- [Activity] In the records below, find the line with "N-Acyl-D-glucosamine 2-epimerase |" and the line with "UDP-N-acetyl-D-glucosamine 2-epimerase | UDP-N-acetylglucosamine"; return exactly those lines and every line between them.

- - -

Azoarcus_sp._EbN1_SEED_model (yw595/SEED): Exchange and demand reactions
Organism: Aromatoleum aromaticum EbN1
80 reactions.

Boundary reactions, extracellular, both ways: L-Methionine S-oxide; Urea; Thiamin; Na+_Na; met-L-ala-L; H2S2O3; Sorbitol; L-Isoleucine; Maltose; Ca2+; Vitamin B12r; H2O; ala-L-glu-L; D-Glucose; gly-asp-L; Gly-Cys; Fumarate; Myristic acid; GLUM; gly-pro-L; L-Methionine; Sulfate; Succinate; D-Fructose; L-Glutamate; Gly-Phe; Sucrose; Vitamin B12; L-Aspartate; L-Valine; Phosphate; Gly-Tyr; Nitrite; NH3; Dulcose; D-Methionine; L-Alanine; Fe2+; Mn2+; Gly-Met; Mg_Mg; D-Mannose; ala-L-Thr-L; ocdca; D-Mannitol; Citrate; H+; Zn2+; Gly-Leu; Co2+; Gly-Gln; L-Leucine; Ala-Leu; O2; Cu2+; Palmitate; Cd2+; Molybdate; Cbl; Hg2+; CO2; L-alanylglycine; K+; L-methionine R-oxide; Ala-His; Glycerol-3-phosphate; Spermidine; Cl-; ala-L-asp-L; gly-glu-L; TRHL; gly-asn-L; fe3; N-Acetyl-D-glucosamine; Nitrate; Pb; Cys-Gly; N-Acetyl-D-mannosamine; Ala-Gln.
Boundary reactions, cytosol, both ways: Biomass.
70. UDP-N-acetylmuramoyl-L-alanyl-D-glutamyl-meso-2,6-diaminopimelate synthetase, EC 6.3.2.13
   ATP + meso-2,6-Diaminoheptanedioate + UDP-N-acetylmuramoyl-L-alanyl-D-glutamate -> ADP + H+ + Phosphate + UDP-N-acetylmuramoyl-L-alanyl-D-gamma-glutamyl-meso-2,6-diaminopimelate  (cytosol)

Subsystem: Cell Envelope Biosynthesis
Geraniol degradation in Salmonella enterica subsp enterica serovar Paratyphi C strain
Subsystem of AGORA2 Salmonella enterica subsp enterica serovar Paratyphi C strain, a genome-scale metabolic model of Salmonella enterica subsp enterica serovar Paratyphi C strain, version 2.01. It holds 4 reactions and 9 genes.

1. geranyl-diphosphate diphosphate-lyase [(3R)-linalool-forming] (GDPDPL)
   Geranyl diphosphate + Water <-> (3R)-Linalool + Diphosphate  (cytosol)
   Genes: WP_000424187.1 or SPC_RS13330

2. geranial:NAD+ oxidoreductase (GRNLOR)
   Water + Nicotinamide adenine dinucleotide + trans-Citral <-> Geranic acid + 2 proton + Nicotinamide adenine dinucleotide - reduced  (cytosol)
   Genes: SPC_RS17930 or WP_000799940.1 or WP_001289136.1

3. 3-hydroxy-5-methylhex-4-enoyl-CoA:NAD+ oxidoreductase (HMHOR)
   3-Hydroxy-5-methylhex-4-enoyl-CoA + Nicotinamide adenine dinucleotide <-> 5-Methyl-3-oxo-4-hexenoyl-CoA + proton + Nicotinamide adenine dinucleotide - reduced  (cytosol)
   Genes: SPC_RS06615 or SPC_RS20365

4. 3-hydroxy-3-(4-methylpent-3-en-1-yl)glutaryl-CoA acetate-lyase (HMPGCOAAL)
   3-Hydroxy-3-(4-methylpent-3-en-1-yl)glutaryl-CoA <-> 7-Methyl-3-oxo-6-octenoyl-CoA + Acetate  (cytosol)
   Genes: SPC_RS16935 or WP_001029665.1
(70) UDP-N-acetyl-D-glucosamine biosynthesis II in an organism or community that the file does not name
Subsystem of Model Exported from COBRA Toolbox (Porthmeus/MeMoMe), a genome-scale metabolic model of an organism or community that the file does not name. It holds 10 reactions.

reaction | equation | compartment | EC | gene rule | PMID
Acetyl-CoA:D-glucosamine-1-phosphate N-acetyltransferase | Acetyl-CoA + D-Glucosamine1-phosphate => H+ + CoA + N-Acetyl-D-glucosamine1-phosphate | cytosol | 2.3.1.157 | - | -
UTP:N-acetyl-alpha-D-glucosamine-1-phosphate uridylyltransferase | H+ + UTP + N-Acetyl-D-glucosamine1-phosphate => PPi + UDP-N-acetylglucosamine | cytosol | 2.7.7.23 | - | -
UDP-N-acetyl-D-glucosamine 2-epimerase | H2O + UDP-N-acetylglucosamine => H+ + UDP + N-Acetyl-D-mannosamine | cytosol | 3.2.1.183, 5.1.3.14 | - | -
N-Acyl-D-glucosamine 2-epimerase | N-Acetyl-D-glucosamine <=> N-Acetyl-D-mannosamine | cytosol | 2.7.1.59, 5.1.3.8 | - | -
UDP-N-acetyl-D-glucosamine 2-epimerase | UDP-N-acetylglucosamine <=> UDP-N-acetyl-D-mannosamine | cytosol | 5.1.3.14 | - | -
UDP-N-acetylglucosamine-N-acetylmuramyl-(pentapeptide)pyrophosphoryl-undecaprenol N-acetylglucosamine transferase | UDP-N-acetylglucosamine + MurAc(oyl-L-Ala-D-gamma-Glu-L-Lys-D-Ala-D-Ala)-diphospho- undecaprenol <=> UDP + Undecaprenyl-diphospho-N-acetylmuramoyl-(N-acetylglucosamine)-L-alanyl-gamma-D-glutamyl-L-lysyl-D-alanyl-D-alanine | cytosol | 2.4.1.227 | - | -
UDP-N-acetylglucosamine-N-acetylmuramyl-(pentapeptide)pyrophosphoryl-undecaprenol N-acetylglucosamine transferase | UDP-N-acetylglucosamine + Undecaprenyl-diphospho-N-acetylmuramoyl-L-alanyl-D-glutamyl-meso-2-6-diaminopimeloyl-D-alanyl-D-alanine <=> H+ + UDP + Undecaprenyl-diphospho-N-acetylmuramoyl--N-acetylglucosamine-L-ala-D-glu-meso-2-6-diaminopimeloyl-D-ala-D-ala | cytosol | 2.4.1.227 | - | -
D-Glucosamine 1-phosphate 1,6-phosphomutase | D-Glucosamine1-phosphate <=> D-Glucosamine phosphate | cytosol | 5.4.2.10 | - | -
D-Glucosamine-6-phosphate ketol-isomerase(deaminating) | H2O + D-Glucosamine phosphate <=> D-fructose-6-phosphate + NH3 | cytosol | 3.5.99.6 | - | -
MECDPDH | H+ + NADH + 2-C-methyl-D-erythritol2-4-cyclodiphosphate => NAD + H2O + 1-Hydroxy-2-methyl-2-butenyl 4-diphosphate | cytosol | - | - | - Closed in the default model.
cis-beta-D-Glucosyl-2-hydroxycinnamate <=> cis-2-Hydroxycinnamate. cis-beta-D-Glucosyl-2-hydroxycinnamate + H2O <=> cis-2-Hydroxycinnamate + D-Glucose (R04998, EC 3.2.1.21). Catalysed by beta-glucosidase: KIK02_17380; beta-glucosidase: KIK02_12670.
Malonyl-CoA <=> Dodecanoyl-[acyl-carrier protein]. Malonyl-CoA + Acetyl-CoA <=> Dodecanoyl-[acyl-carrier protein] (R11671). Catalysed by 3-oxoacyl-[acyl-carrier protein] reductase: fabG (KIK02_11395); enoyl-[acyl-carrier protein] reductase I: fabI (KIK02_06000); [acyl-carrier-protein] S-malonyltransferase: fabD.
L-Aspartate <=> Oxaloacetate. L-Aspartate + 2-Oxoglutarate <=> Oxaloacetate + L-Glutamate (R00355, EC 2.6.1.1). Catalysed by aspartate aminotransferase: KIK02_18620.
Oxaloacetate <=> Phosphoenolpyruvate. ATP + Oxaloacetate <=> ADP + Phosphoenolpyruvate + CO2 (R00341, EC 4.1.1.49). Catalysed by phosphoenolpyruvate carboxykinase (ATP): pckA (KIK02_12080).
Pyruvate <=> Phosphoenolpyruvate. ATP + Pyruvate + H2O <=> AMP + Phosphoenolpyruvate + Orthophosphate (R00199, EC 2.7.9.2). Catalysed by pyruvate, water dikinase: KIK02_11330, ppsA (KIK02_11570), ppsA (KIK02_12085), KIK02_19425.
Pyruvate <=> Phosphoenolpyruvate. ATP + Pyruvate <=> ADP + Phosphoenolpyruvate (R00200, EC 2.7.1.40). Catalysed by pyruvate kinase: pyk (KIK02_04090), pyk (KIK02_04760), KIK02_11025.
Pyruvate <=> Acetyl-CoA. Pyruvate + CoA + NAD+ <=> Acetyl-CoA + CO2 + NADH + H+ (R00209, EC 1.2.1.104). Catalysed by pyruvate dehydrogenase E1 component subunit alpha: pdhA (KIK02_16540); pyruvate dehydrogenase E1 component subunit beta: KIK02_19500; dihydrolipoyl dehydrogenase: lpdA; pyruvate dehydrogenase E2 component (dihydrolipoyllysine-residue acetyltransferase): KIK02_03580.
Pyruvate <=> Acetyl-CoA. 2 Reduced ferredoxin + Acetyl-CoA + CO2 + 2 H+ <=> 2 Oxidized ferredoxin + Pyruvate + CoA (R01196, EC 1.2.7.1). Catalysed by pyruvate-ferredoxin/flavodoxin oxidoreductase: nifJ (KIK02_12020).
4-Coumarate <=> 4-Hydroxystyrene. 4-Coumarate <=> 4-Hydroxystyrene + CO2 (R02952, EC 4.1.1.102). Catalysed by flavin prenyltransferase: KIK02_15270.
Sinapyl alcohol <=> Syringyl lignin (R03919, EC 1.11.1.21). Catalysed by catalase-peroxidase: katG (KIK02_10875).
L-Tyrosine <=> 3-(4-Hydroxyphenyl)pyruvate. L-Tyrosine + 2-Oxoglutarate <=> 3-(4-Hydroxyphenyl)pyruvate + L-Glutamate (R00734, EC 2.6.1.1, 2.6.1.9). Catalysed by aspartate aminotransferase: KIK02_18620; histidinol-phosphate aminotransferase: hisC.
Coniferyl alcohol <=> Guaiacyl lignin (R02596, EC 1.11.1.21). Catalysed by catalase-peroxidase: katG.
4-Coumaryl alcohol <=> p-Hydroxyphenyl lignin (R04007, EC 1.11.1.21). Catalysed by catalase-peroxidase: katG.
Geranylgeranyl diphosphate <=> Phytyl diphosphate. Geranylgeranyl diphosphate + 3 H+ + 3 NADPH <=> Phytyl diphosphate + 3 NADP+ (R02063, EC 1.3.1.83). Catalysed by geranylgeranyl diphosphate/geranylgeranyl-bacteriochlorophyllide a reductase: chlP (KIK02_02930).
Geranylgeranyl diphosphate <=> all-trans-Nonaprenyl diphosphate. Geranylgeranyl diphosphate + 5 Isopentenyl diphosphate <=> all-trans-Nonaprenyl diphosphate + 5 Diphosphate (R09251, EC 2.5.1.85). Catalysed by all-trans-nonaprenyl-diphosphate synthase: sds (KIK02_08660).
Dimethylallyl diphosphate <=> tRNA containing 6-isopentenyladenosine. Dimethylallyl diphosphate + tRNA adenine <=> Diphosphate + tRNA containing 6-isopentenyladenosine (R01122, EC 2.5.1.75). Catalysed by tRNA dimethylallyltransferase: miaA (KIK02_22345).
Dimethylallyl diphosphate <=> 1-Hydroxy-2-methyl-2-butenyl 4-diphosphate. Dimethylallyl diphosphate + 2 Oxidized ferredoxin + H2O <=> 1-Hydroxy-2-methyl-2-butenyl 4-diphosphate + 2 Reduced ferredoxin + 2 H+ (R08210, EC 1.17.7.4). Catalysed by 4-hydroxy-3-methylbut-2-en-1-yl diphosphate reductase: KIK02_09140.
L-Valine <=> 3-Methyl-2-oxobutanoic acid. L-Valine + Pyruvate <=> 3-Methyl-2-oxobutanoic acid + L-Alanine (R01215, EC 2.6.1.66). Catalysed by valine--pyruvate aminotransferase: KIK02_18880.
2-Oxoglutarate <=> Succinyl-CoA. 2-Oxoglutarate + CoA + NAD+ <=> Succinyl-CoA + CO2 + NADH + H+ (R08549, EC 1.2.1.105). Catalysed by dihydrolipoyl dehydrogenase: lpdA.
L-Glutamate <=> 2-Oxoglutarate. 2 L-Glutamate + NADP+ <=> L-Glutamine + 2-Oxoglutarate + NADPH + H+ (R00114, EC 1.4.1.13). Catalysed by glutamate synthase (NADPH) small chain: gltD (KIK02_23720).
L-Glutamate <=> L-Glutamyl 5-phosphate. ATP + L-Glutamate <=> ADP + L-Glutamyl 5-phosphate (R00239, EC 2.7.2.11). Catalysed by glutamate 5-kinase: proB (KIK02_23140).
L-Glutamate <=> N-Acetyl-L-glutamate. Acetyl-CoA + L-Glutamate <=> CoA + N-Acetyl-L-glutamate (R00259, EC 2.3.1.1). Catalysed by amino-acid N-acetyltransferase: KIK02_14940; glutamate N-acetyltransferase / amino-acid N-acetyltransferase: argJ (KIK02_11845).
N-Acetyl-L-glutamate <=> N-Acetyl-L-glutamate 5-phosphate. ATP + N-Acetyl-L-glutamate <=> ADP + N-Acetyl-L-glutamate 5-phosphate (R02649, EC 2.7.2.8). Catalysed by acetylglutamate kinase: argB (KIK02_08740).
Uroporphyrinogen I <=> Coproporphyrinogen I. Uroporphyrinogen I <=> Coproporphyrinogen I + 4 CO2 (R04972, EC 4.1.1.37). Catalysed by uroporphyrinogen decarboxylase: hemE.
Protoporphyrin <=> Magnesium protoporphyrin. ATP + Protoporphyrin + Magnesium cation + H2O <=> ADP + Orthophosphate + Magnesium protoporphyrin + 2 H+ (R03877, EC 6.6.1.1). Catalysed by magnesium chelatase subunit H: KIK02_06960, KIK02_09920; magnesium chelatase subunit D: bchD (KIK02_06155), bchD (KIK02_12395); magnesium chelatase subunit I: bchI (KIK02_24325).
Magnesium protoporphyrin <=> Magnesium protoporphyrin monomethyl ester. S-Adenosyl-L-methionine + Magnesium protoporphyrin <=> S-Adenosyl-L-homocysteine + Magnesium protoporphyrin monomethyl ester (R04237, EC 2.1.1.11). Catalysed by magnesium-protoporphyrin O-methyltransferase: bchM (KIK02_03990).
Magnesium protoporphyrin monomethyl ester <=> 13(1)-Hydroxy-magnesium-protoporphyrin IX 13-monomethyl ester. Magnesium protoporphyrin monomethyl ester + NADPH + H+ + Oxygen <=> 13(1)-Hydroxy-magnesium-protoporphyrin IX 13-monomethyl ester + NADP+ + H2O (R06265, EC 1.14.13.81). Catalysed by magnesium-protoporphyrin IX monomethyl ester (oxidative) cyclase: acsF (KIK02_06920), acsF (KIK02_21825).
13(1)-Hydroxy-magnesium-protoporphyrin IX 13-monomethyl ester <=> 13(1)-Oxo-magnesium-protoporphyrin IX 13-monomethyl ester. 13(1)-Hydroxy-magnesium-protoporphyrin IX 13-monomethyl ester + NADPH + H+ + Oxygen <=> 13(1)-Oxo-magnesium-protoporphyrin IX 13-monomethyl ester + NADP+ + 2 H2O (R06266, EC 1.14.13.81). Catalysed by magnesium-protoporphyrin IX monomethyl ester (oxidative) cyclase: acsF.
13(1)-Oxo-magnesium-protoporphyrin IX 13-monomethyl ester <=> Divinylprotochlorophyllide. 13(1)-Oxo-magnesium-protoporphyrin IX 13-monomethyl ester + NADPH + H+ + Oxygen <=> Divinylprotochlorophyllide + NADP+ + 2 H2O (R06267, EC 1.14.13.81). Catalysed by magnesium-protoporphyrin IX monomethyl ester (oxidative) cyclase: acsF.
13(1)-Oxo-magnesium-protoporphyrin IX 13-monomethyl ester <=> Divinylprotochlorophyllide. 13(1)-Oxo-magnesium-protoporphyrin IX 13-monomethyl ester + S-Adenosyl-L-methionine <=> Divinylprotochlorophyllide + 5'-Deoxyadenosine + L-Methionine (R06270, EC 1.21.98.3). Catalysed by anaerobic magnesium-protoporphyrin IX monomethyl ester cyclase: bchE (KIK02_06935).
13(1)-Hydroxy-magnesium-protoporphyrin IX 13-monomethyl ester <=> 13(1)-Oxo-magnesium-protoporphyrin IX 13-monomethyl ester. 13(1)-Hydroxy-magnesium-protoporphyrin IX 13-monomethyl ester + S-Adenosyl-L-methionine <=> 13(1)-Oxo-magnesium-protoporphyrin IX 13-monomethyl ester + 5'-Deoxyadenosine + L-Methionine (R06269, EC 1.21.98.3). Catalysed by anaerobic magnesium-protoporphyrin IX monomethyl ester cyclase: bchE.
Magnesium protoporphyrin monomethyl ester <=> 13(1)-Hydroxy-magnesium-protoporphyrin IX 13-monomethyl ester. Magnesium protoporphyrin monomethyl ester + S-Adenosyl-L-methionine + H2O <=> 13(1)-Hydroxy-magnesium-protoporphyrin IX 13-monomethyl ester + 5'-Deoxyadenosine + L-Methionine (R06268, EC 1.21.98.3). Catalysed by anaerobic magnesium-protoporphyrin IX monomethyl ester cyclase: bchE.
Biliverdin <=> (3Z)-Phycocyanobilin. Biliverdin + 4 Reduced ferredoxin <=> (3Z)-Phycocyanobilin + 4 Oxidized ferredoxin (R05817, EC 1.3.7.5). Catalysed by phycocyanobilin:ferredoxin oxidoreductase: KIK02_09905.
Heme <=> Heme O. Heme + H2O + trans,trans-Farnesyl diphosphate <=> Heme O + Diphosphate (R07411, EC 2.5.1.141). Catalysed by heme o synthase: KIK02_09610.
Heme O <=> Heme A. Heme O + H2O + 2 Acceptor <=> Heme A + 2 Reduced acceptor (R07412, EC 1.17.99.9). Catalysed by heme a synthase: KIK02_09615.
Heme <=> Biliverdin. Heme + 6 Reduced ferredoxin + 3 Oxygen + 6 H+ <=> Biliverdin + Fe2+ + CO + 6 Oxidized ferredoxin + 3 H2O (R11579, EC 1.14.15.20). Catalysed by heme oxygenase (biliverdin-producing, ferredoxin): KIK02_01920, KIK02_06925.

- - -

- [Answer to this exercise]
N-Acyl-D-glucosamine 2-epimerase | N-Acetyl-D-glucosamine <=> N-Acetyl-D-mannosamine | cytosol | 2.7.1.59, 5.1.3.8 | - | -
UDP-N-acetyl-D-glucosamine 2-epimerase | UDP-N-acetylglucosamine <=> UDP-N-acetyl-D-mannosamine | cytosol | 5.1.3.14 | - | -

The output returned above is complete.